If a line in the material below has the word "Prokaryotes", copy it.
^^^^
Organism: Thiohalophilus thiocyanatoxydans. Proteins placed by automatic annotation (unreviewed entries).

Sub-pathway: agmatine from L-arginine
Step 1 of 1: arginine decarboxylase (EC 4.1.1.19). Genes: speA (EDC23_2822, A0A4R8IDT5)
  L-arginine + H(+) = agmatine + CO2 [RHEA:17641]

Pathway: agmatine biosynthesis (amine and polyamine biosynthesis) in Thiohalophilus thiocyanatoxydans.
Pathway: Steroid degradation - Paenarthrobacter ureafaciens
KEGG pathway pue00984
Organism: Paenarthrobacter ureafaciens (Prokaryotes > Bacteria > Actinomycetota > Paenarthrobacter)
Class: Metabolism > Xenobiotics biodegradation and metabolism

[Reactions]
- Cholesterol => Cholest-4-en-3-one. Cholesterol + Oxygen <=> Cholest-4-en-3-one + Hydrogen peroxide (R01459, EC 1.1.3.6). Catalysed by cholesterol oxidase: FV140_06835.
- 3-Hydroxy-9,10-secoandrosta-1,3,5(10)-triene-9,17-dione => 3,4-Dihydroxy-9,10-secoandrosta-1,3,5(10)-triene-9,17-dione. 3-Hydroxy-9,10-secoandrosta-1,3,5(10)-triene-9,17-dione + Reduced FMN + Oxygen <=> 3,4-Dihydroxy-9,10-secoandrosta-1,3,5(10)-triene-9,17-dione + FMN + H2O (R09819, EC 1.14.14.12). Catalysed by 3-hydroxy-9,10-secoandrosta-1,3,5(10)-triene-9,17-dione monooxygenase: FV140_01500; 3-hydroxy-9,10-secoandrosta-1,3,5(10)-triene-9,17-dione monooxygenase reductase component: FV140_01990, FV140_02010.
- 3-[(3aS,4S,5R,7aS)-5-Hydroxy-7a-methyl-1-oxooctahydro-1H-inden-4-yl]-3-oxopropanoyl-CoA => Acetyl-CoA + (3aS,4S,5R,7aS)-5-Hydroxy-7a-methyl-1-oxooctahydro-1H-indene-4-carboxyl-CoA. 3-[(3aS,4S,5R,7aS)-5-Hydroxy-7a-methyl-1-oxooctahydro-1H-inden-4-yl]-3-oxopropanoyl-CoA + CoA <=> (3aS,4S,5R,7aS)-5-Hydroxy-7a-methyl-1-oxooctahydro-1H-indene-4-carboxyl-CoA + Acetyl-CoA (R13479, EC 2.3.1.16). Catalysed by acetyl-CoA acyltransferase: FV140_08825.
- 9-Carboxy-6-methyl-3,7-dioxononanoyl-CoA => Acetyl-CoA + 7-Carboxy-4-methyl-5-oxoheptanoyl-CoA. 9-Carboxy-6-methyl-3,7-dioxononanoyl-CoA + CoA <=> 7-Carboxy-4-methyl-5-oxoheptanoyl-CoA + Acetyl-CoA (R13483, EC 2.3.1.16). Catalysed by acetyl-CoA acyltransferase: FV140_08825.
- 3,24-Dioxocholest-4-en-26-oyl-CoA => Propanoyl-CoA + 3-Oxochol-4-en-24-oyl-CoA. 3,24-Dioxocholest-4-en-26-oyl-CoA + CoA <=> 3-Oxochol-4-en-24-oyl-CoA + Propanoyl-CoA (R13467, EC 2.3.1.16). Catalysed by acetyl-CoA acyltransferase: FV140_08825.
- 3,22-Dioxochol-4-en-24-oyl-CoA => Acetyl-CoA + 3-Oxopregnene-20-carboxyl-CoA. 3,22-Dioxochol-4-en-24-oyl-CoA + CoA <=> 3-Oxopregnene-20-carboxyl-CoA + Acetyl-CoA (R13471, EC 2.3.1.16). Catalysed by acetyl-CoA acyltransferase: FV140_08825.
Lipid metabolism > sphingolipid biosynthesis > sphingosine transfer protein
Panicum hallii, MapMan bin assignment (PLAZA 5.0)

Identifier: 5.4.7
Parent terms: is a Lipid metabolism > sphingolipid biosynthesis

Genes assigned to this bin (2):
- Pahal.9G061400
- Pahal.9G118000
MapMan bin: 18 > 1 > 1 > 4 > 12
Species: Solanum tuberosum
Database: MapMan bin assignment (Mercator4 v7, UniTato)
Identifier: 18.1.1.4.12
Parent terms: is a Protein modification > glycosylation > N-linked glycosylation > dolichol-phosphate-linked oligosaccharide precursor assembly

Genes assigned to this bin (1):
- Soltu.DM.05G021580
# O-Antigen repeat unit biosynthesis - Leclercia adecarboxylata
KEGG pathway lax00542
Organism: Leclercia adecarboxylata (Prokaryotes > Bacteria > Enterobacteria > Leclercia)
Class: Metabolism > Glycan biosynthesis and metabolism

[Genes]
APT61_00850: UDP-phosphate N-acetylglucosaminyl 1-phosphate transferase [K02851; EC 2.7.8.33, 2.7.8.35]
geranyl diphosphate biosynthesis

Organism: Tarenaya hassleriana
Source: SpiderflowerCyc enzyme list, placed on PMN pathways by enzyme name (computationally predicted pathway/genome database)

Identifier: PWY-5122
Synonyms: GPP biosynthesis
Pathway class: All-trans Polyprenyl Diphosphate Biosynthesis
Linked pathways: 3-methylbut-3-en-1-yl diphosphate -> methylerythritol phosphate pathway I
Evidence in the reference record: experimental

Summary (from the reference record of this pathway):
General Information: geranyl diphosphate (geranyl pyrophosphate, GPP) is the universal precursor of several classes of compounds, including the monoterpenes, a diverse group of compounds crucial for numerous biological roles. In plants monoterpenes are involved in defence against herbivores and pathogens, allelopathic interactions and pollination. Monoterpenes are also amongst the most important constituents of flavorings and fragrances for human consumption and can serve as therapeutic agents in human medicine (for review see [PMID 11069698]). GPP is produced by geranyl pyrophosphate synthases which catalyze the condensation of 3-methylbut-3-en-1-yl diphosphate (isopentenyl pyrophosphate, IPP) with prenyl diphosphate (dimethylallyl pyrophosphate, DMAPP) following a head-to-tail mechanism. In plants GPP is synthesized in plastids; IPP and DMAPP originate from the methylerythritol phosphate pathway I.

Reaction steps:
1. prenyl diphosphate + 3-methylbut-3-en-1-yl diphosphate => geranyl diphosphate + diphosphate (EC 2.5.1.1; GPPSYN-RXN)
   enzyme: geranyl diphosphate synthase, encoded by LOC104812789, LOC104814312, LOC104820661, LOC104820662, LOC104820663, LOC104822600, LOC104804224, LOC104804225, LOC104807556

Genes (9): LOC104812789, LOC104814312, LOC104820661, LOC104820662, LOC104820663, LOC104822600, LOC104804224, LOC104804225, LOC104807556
^^^^
- ANSWER FOR THE TASK -
Organism: Paenarthrobacter ureafaciens (Prokaryotes > Bacteria > Actinomycetota > Paenarthrobacter)
Organism: Leclercia adecarboxylata (Prokaryotes > Bacteria > Enterobacteria > Leclercia)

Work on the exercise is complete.